Vaga shrugged his shoulders.
"Our friend Wilbraham is too discreet to make allegations. He merely states the fact--that he saw Chang into the Bergues between twelve and one and left him there.... I gather that he accompanied him into the hotel, but did not stay there long himself. I can detect a slight acrimony in his manner on the subject, and deduce from it that he was not perhaps encouraged by Dr. Chang or his hosts to linger. I flatter myself I know Wilbraham's mentality fairly well--if one may be permitted that rather opprobrious word."
"Yes, indeed," Henry said. "It is precisely what Wilbraham has. I know it well."
"In that case, I believe if you had heard Wilbraham on this matter of his call at Les Bergues that you would agree with me that his importance suffered there some trifling eclipse."
"There may be other reasons," said Henry, "in this case, for the manner you speak of.... But I won't say any more now." He bit off the stream of libel that had risen to his lips and armed himself in a careful silence, while the Spaniard cocked an inquiring dark eye at his brooding profile.
In the Jardin Anglais they overtook Dr. Franchi and his niece, making their way to the Assembly Hall. The ex-cardinal was greatly moved. "Poor Dr. Chang," he lamented, "and Burnley too, of all men! A wit, a scholar, a philosopher, a metaphysician, a theologian, a man of affairs. In fine, a man one could talk to. What a mind! I am greatly attached to Lord Burnley. They must be found, gentlemen. Alive or (unthinkable thought) dead, they must be found. The Assembly must do nothing else until this sinister mystery is unravelled. We must employ detectives. We must follow every clue."
Miss Longfellow said, "My! Isn't it all quite too terribly sinister!

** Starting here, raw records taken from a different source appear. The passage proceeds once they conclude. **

One subsystem of filtered-Reactions.tbl (DriesClose/Validation-PaRMMoSaHN), a genome-scale metabolic model of an organism or community that the file does not name: 20 reactions and 5 genes.

1. ATP:NAD+ 2'-phosphotransferase, EC 2.7.1.23
   ATP + NAD → H+ + ADP + NADP  (cytosol)
   Genes: EABAIN_02040

2. ATP:NADH 2'-phosphotransferase, EC 2.7.1.86, 2.7.1.96
   ATP + NADH → H+ + ADP + NADPH  (cytosol)
   Genes: EABAIN_02040

3. quinone reductase, EC 7.1.1.2, 1.6.5.3
   H+ + NADH + Menaquinone 7 → NAD + mql7  (cytosol)
   Genes: EABAIN_00225 or EABAIN_01915

4. NADH:ubiquinone oxidoreductase, EC 7.1.1.2, 1.6.5.3
   H+ + NADH + Q → NAD + QH2  (cytosol)
   Genes: EABAIN_01915 or EABAIN_04430 or EABAIN_04435

5. NADH dehydrogenase (ubiquinone-8 & 3 protons) (periplasm), EC 7.1.1.2, 1.6.5.3
   5 H+ [cytosol] + NADH [cytosol] + Ubiquinone-8 [cytosol] ⇌ NAD [cytosol] + 4 H+ [extracellular space] + Ubiquinol-8 [cytosol]
   Genes: EABAIN_01915

6. dihydronicotinamide adenine dinucleotide-coenzyme Q reductase, EC 7.1.1.2, 1.6.5.3
   H+ + NADH + Ubiquinone-8 → NAD + Ubiquinol-8  (cytosol)
   Genes: EABAIN_01915

7. Complex I dehydrogenase, EC 7.1.1.2, 1.6.5.3
   H+ + NADH + Ubiquinone-6 → NAD + Ubiquinol-6  (cytosol)
   Genes: EABAIN_01915

8. NAD kinase (GTP), EC 2.7.1.23
   NAD + GTP → H+ + NADP + GDP  (cytosol)
   Genes: EABAIN_02040

9. NAD kinase (dATP), EC 2.7.1.23
   NAD + dATP → H+ + NADP + dADP  (cytosol)
   Genes: EABAIN_02040

10. NAD kinase (dGTP), EC 2.7.1.23
   NAD + dGTP → H+ + NADP + dGDP  (cytosol)
   Genes: EABAIN_02040

11. NAD kinase (dCTP), EC 2.7.1.23
   NAD + dCTP → H+ + NADP + dCDP  (cytosol)
   Genes: EABAIN_02040

12. NAD kinase (dTTP), EC 2.7.1.23
   NAD + TTP → H+ + NADP + dTDP  (cytosol)
   Genes: EABAIN_02040

13. NADH dehydrogenase (menaquinone-7 & 4 protons), EC 7.1.1.2, 1.6.5.3
   5 H+ [cytosol] + NADH [cytosol] + Menaquinone 7 [cytosol] → NAD [cytosol] + 4 H+ [extracellular space] + mql7 [cytosol]
   Genes: EABAIN_01915

14. NADH dehydrogenase (methylmenaquinone-7 & 4 protons), EC 7.1.1.2, 1.6.5.3
   5 H+ [cytosol] + NADH [cytosol] + methylmenaquinone 7 [cytosol] ⇌ NAD [cytosol] + 4 H+ [extracellular space] + methymenaquinol 7 [cytosol]
   Genes: EABAIN_01915

15. NADH dehydrogenase (menaquinone-8 & 0 protons), EC 7.1.1.2, 1.6.5.3
   H+ + NADH + Menaquinone 8 → NAD + Menaquinol 8  (cytosol)
   Genes: EABAIN_01915

16. NADH dehydrogenase (menaquinone-8 & 3 protons) (periplasm), EC 7.1.1.2, 1.6.5.3
   NAD [cytosol] + 3 H+ [extracellular space] + Menaquinol 8 [cytosol] → 4 H+ [cytosol] + NADH [cytosol] + Menaquinone 8 [cytosol]
   Genes: EABAIN_01915

17. NADH dehydrogenase (menaquinone-8 & 2 protons), EC 7.1.1.2, 1.6.5.3
   3 H+ [cytosol] + NADH [cytosol] + Menaquinone 8 [cytosol] → NAD [cytosol] + 2 H+ [extracellular space] + Menaquinol 8 [cytosol]
   Genes: EABAIN_01915

18. NADH dehydrogenase (demethylmenaquinone-8 & 3 protons) (periplasm), EC 7.1.1.2, 1.6.5.3
   NAD [cytosol] + 3 H+ [extracellular space] + 2-Demethylmenaquinol 8 [cytosol] → 4 H+ [cytosol] + NADH [cytosol] + 2-Demethylmenaquinone 8 [cytosol]
   Genes: EABAIN_01915

19. quinone reductase, EC 7.1.1.2, 1.6.5.3
   H+ + NADH + 2-Demethylmenaquinone 8 → NAD + 2-Demethylmenaquinol 8  (cytosol)
   Genes: EABAIN_00225 or EABAIN_01915

20. NADH dehydrogenase (demethylmenaquinone-8 & 2.8 protons), EC 7.1.1.2, 1.6.5.3
   3.8 H+ [cytosol] + NADH [cytosol] + 2-Demethylmenaquinone 8 [cytosol] → NAD [cytosol] + 2.8 H+ [extracellular space] + 2-Demethylmenaquinol 8 [cytosol]
   Genes: EABAIN_01915

Subsystem: NAD(P)/NADPH interconversion
Pathway: Glycolysis / Gluconeogenesis - Bacillus anthracis A16R
KEGG pathway banr00010
Organism: Bacillus anthracis A16R (Prokaryotes > Bacteria > Bacilli > Bacillus)
Class: Metabolism > Carbohydrate metabolism

[Glycolysis (Embden-Meyerhof pathway), glucose => pyruvate (module M00001, complete in this genome)]
1. alpha-D-Glucose => alpha-D-Glucose 6-phosphate. ATP + alpha-D-Glucose <=> ADP + alpha-D-Glucose 6-phosphate (R01786, EC 2.7.1.2). Catalysed by glucokinase: A16R_45380.
2. alpha-D-Glucose 6-phosphate <=> D-Fructose 6-phosphate (R13199, EC 5.3.1.9). Catalysed by glucose-6-phosphate isomerase: A16R_52130.
3. D-Fructose 6-phosphate => D-Fructose 1,6-bisphosphate. ATP + D-Fructose 6-phosphate <=> ADP + D-Fructose 1,6-bisphosphate (R00756, EC 2.7.1.11). Catalysed by 6-phosphofructokinase 1: A16R_49010.
4. D-Fructose 1,6-bisphosphate <=> Glycerone phosphate + D-Glyceraldehyde 3-phosphate (R01068, EC 4.1.2.13). Catalysed by fructose-bisphosphate aldolase, class II: A16R_25770, A16R_56570.
5. Glycerone phosphate <=> D-Glyceraldehyde 3-phosphate. D-Glyceraldehyde 3-phosphate <=> Glycerone phosphate (R01015, EC 5.3.1.1). Catalysed by triosephosphate isomerase (TIM): A16R_54420.
6. D-Glyceraldehyde 3-phosphate <=> 3-Phospho-D-glyceroyl phosphate. D-Glyceraldehyde 3-phosphate + Orthophosphate + NAD+ <=> 3-Phospho-D-glyceroyl phosphate + NADH + H+ (R01061, EC 1.2.1.12, 1.2.1.59). Catalysed by glyceraldehyde 3-phosphate dehydrogenase (phosphorylating): A16R_54440; glyceraldehyde-3-phosphate dehydrogenase (NAD(P)+) (phosphorylating): A16R_48840. Alternatively: D-Glyceraldehyde 3-phosphate + Orthophosphate + NADP+ <=> 3-Phospho-D-glyceroyl phosphate + NADPH + H+ (R01063, EC 1.2.1.59). Catalysed by glyceraldehyde-3-phosphate dehydrogenase (NAD(P)+) (phosphorylating): A16R_48840.
7. 3-Phospho-D-glyceroyl phosphate <=> 3-Phospho-D-glycerate. ATP + 3-Phospho-D-glycerate <=> ADP + 3-Phospho-D-glyceroyl phosphate (R01512, EC 2.7.2.3). Catalysed by phosphoglycerate kinase: A16R_54430.
8. 3-Phospho-D-glycerate <=> 2-Phospho-D-glycerate. 2-Phospho-D-glycerate <=> 3-Phospho-D-glycerate (R01518, EC 5.4.2.11, 5.4.2.12). Catalysed by 2,3-bisphosphoglycerate-dependent phosphoglycerate mutase: A16R_39270, A16R_21380, gpmA (A16R_25460), A16R_52860, A16R_18060; 2,3-bisphosphoglycerate-independent phosphoglycerate mutase: A16R_60610.
9. 2-Phospho-D-glycerate <=> Phosphoenolpyruvate. 2-Phospho-D-glycerate <=> Phosphoenolpyruvate + H2O (R00658, EC 4.2.1.11). Catalysed by enolase 1/2/3: A16R_54390.
10. Phosphoenolpyruvate => Pyruvate. ATP + Pyruvate <=> ADP + Phosphoenolpyruvate (R00200, EC 2.7.1.40). Catalysed by pyruvate kinase: A16R_49000, A16R_34390.

[Gluconeogenesis, oxaloacetate => fructose-6P (module M00003, complete in this genome)]
1. Oxaloacetate => Phosphoenolpyruvate. ATP + Oxaloacetate <=> ADP + Phosphoenolpyruvate + CO2 (R00341, EC 4.1.1.49). Catalysed by phosphoenolpyruvate carboxykinase (ATP): A16R_60480.
2. Phosphoenolpyruvate <=> 2-Phospho-D-glycerate. Reaction R00658 (A16R_54390), as in step 9 of module M00001.
3. 2-Phospho-D-glycerate <=> 3-Phospho-D-glycerate. Reaction R01518 (A16R_39270, A16R_21380, gpmA, A16R_52860, A16R_18060, A16R_60610), as in step 8 of module M00001.
4. 3-Phospho-D-glycerate <=> 3-Phospho-D-glyceroyl phosphate. Reaction R01512 (A16R_54430), as in step 7 of module M00001.
5. 3-Phospho-D-glyceroyl phosphate <=> D-Glyceraldehyde 3-phosphate. Reaction R01061 (A16R_54440, A16R_48840), as in step 6 of module M00001. Alternatively: Reaction R01063 (A16R_48840), as in step 6 of module M00001.
6. D-Glyceraldehyde 3-phosphate <=> Glycerone phosphate. Reaction R01015 (A16R_54420), as in step 5 of module M00001.
7. Glycerone phosphate + D-Glyceraldehyde 3-phosphate <=> D-Fructose 1,6-bisphosphate. Reaction R01068 (A16R_25770, A16R_56570), as in step 4 of module M00001.
8. D-Fructose 1,6-bisphosphate => D-Fructose 6-phosphate. D-Fructose 1,6-bisphosphate + H2O <=> D-Fructose 6-phosphate + Orthophosphate (R00762, EC 3.1.3.11). Catalysed by fructose-1,6-bisphosphatase II: A16R_52780, A16R_56540.

[Pyruvate oxidation, pyruvate => acetyl-CoA (module M00307, complete in this genome)]
1. Pyruvate + Thiamin diphosphate => 2-(alpha-Hydroxyethyl)thiamine diphosphate. Pyruvate + Thiamin diphosphate <=> 2-(alpha-Hydroxyethyl)thiamine diphosphate + CO2 (R00014, EC 1.2.4.1). Catalysed by pyruvate dehydrogenase E1 component subunit alpha: A16R_42390; pyruvate dehydrogenase E1 component subunit beta: A16R_42380.
2. 2-(alpha-Hydroxyethyl)thiamine diphosphate + Enzyme N6-(lipoyl)lysine <=> [Dihydrolipoyllysine-residue acetyltransferase] S-acetyldihydrolipoyllysine + Thiamin diphosphate (R03270, EC 1.2.4.1). Catalysed by pyruvate dehydrogenase E1 component subunit alpha: A16R_42390; pyruvate dehydrogenase E1 component subunit beta: A16R_42380.
3. [Dihydrolipoyllysine-residue acetyltransferase] S-acetyldihydrolipoyllysine <=> Acetyl-CoA + Enzyme N6-(dihydrolipoyl)lysine. Acetyl-CoA + Enzyme N6-(dihydrolipoyl)lysine <=> CoA + [Dihydrolipoyllysine-residue acetyltransferase] S-acetyldihydrolipoyllysine (R02569, EC 2.3.1.12). Catalysed by pyruvate dehydrogenase E2 component (dihydrolipoyllysine-residue acetyltransferase): A16R_28500, A16R_42370.
Alternative to steps 1-3: Pyruvate => Acetyl-CoA. Pyruvate + CoA + NAD+ <=> Acetyl-CoA + CO2 + NADH + H+ (R00209, EC 1.2.1.104). Catalysed by pyruvate dehydrogenase E1 component subunit alpha: A16R_42390; pyruvate dehydrogenase E1 component subunit beta: A16R_42380; dihydrolipoyl dehydrogenase: A16R_42360, A16R_44360, A16R_28490; pyruvate dehydrogenase E2 component (dihydrolipoyllysine-residue acetyltransferase): A16R_28500, A16R_42370. Alternatively: 2 Reduced ferredoxin + Acetyl-CoA + CO2 + 2 H+ <=> 2 Oxidized ferredoxin + Pyruvate + CoA (R01196, EC 1.2.7.11). Catalysed by 2-oxoglutarate/2-oxoacid ferredoxin oxidoreductase subunit alpha: A16R_39620; 2-oxoglutarate/2-oxoacid ferredoxin oxidoreductase subunit beta: A16R_39610.
4. Enzyme N6-(dihydrolipoyl)lysine <=> Enzyme N6-(lipoyl)lysine. Enzyme N6-(dihydrolipoyl)lysine + NAD+ <=> Enzyme N6-(lipoyl)lysine + NADH + H+ (R07618, EC 1.8.1.4). Catalysed by dihydrolipoyl dehydrogenase: A16R_42360, A16R_44360, A16R_28490.

[Further reactions]
beta-D-Glucose => beta-D-Glucose 6-phosphate. ATP + beta-D-Glucose <=> ADP + beta-D-Glucose 6-phosphate (R01600, EC 2.7.1.2). Catalysed by glucokinase: A16R_45380.
alpha-D-Glucose 6-phosphate <=> beta-D-Glucose 6-phosphate (R02739, EC 5.3.1.9). Catalysed by glucose-6-phosphate isomerase: A16R_52130.
alpha-D-Glucose 6-phosphate <=> beta-D-Fructose 6-phosphate (R02740, EC 5.3.1.9). Catalysed by glucose-6-phosphate isomerase: A16R_52130.
D-Glyceraldehyde 3-phosphate => 3-Phospho-D-glycerate. D-Glyceraldehyde 3-phosphate + NADP+ + H2O <=> 3-Phospho-D-glycerate + NADPH + H+ (R01058, EC 1.2.1.9). Catalysed by glyceraldehyde-3-phosphate dehydrogenase (NADP+): A16R_09420.
Acetate => Acetyl-CoA. ATP + Acetate + CoA <=> AMP + Diphosphate + Acetyl-CoA (R00235, EC 6.2.1.1). Catalysed by acetyl-CoA synthetase: A16R_26160, A16R_49520, A16R_49710.
Acetaldehyde <=> Acetate. Acetaldehyde + NAD+ + H2O <=> Acetate + NADH + H+ (R00710, EC 1.2.1.3). Catalysed by aldehyde dehydrogenase (NAD+): A16R_13610, A16R_36620, A16R_29070.
(S)-Lactate <=> Pyruvate. (S)-Lactate + NAD+ <=> Pyruvate + NADH + H+ (R00703, EC 1.1.1.27). Catalysed by L-lactate dehydrogenase: A16R_19830, A16R_51830, A16R_53190.
Ethanol <=> Acetaldehyde. Ethanol + NAD+ <=> Acetaldehyde + NADH + H+ (R00754, EC 1.1.1.1). Catalysed by alcohol dehydrogenase: A16R_26550, A16R_36190, A16R_22840; S-(hydroxymethyl)glutathione dehydrogenase / alcohol dehydrogenase: A16R_32000; acetaldehyde dehydrogenase / alcohol dehydrogenase: A16R_46550; alcohol dehydrogenase, propanol-preferring: A16R_23300.
D-Glucose 1-phosphate <=> alpha-D-Glucose 6-phosphate (R00959, EC 5.4.2.2). Catalysed by phosphoglucomutase: A16R_52360.
D-Glucose => alpha-D-Glucose 6-phosphate. Protein N(pi)-phospho-L-histidine + D-Glucose <=> Protein histidine + alpha-D-Glucose 6-phosphate (R02738, EC 2.7.1.199). Catalysed by sugar PTS system EIIA component: A16R_56390; glucose PTS system EIICBA or EIICB component: A16R_43240.
Salicin => Salicin 6-phosphate. Protein N(pi)-phospho-L-histidine + Salicin <=> Protein histidine + Salicin 6-phosphate (R04394, EC 2.7.1.-). Catalysed by sugar PTS system EIIA component: A16R_56390.
Salicin 6-phosphate => beta-D-Glucose 6-phosphate. Salicin 6-phosphate + H2O <=> Salicyl alcohol + beta-D-Glucose 6-phosphate (R05134, EC 3.2.1.86). Catalysed by 6-phospho-beta-glucosidase: A16R_55170.
Arbutin => Arbutin 6-phosphate. Protein N(pi)-phospho-L-histidine + Arbutin <=> Protein histidine + Arbutin 6-phosphate (R05132, EC 2.7.1.-). Catalysed by sugar PTS system EIIA component: A16R_56390.
Arbutin 6-phosphate => beta-D-Glucose 6-phosphate. Arbutin 6-phosphate + H2O <=> Hydroquinone + beta-D-Glucose 6-phosphate (R05133, EC 3.2.1.86). Catalysed by 6-phospho-beta-glucosidase: A16R_55170.

[Modules complete in this genome]
Glycolysis, core module involving three-carbon compounds (M00002)
Gluconeogenesis, oxaloacetate => fructose-6P (M00003)
Glycolysis (Embden-Meyerhof pathway), glucose => pyruvate (M00001)
Pyruvate oxidation, pyruvate => acetyl-CoA (M00307)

Don't you think so, Mr. Beechtree?"
Henry said he did.
21
They reached the Assembly Hall. The lobby, buzzing with delegates, Secretariat, journalists, Genevan syndics, and excitement, was like a startled hive. The delegates from Cuba, Chili, Bolivia, and Paraguay, temporarily at one, were informing the eager throng who crowded round them that Dr. Chang had left the Bergues hotel, after a chat and a whisky with the delegate from Paraguay, at twelve-thirty precisely. The delegate from Paraguay had gone out with him and had left him on the Pont des Bergues. He had said that he was going to cross this bridge and stroll round the old _cité_ before going to bed, as he greatly admired the picturesque night aspect of these ancient streets and houses that clustered round the cathedral. He had then, presumably, made his way to this old, tortuous and unsafe maze of streets, so full of dark archways, trap-doors, cellars, winding stairways, evil smells, and obscure alleys. ("These alleys," as a local guide-book coldly puts it, "are not well inhabited, but the visitor may safely go through those of houses 5 and 17." Had Dr. Chang, perhaps, been through, part of the way through, numbers 4 or 16 instead?)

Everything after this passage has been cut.